For the next thirty minutes, I took my paints and did a subtle age makeup on my “victim,” then took some loose hair from my kit and proceeded to create the moustache, lower lip fringe and altered eyebrows.  The only problem was that all during this rather painstaking makeup application, honorable detective kept up a non-stop running monologue, absolutely hell-bent on selling humble makeup artist an insurance policy!  (He did not succeed.)

Finally, with everyone made up and appropriately costumed, the crime fighters were posed and photographed.  It was all over in less than an hour, and everyone cleaned up and went home.  But they never even sent me a “tear sheet,” no pre-publication example of how it all would look.  This was a bit upsetting.  Eventually I found out that Newsweek magazine was going to run the double-page ad, and that’s how I got a copy.  But, when I looked at the final version, my jaw dropped.  It had been heavily retouched, and the faces now looked exaggerated, almost cartoon-like.  Batman and Robin looked like spray-painted department store mannequins, Sherlock’s features had a more “drawn-in” quality and Charlie Chan had more obvious lines added to his face.  All in all, it wasn’t pretty.  Not quite what it all looked like in the photographer’s studio.  Oh well, I said to myself, nothing to be done; this is what happens when you’re an artist-for-hire.  And besides, I rationalized, GE was a major corporation and the ad would look good in my portfolio for that reason.

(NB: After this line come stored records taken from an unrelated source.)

# Lymphoepithelioid lymphoma (clinical)

Organism: Homo sapiens
Source: DisGeNET, all sources
Class: Neoplastic Process

Score below 0.1, mostly text-mined (7):
- NOS1 (nitric oxide synthase 1)
- NOS2 (nitric oxide synthase 2)
- BCL3 (BCL3 transcription coactivator)
- BCR (BCR activator of RhoGEF and GTPase)
- MME (membrane metalloendopeptidase)
- TCF7 (transcription factor 7)
- LEF1 (lymphoid enhancer binding factor 1)

UMLS: C1621719
Organism: Drosophila melanogaster
Source: Alliance of Genome Resources disease annotations
Evidence codes: IEA electronic annotation

Associated genes (20):
- nAChRalpha6 (nicotinic Acetylcholine Receptor alpha6): marker via orthology, IEA based on CHRNA7 (Hsa)
- nAChRalpha3 (nicotinic Acetylcholine Receptor alpha3): marker via orthology, IEA based on CHRNA4 (Hsa)
- cocoon (cocoon): marker via orthology, IEA based on TARDBP (Hsa)
- Septin4 (Septin 4): marker via orthology, IEA based on SEPTIN4 (Hsa)
- nAChRalpha1 (nicotinic Acetylcholine Receptor alpha1): marker via orthology, IEA based on CHRNA4 (Hsa)
- nAChRalpha2 (nicotinic Acetylcholine Receptor alpha2): marker via orthology, IEA based on CHRNA4 (Hsa)
- AnxB9 (Annexin B9): marker via orthology, IEA based on ANXA5 (Hsa)
- CG8299 (uncharacterized protein): implicated via orthology, IEA based on KLK6 (Hsa)
- park (parkin): marker via orthology, IEA based on PRKN (Hsa)
- PCNA (Proliferating cell nuclear antigen): marker via orthology, IEA based on PCNA (Hsa)
- nAChRalpha5 (nicotinic Acetylcholine Receptor alpha5): marker via orthology, IEA based on CHRNA7 (Hsa)
- TBPH (TAR DNA-binding protein-43 homolog): marker via orthology, IEA based on TARDBP (Hsa)
- Nos (Nitric oxide synthase): implicated via orthology, IEA based on NOS2 (Hsa)
- nAChRalpha7 (nicotinic Acetylcholine Receptor alpha7): marker via orthology, IEA based on CHRNA7 (Hsa)
- CG31954 (uncharacterized protein): implicated via orthology, IEA based on KLK6 (Hsa)
- PCNA2 (Proliferating cell nuclear antigen 2): marker via orthology, IEA based on PCNA (Hsa)
- Gba1b (Glucocerebrosidase 1b): implicated, CEA (Mi{ET1}Gba1b<MB03039>) PMID:33539341; CEA (Mi{ET1}Gba1b<MB03039>|Df(3R)GBA1<ΔTT>) PMID:33539341; CEC (Mi{ET1}Gba1b<MB03039>|Df(3R)GBA1<ΔTT>) PMID:33539341 | implicated via orthology, IEA based on GBA1 (Hsa)
- Try29F (Trypsin 29F): implicated via orthology, IEA based on KLK6 (Hsa)
- Gba1a (Glucocerebrosidase 1a): implicated via orthology, IEA based on GBA1 (Hsa)
- InR (Insulin-like receptor): marker via orthology, IEA based on IGF1R (Hsa)

Disease: Lewy body dementia
A dementia that is characterized by the development of abnormal proteinaceous (alpha-synuclein) cytoplasmic inclusions, called Lewy bodies, throughout the brain that results in progressive decline in mental abilities that has material basis in accumulation of alpha-synuclein, SCNA, (protein). The causal mutation might be in SCNA or SCNB or some other gene(s) but the end result is always accumulation of SCNA in Lewy bodies.
Identifier: DOID:12217
Synonyms: cortical Lewy body disease; dementia with Lewy bodies; diffuse Lewy body disease; DLB; Lewy body disease; Lewy body type senile dementia
Parent terms: is a Parkinsonism; is a dementia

And that’s the story of the ad.

Here is the second ad I did involving Charlie Chan.  It was a series for Macy’s that ran in the NY Times and the NY Daily News – and that Chan happened to be portrayed by the same actor (Jan Leighton) who was Sherlock Holmes in the GE ad.  (No, he didn’t gain weight – his face was retouched quite a bit to make him appear heavier.)

These are not the ads from the NY Times (more on those in a moment). These two 1979 ads ran in the NY Daily News on February 25 and March 1, respectively. They are not the exact same as the versions that ran in the Times.

But meanwhile, I thought you’d want to see the ads from the Daily News.  But here’s the thing: the ads that ran in the Times were better.  There were four Times ads (as opposed to two Daily News ads), the photos themselves were slightly different and there was an amusing serialized “story” to them that was not really explored the same way in the Daily News.  Also, there were other people in the Times ads: Number One Son and a suitably frightened-looking heroine.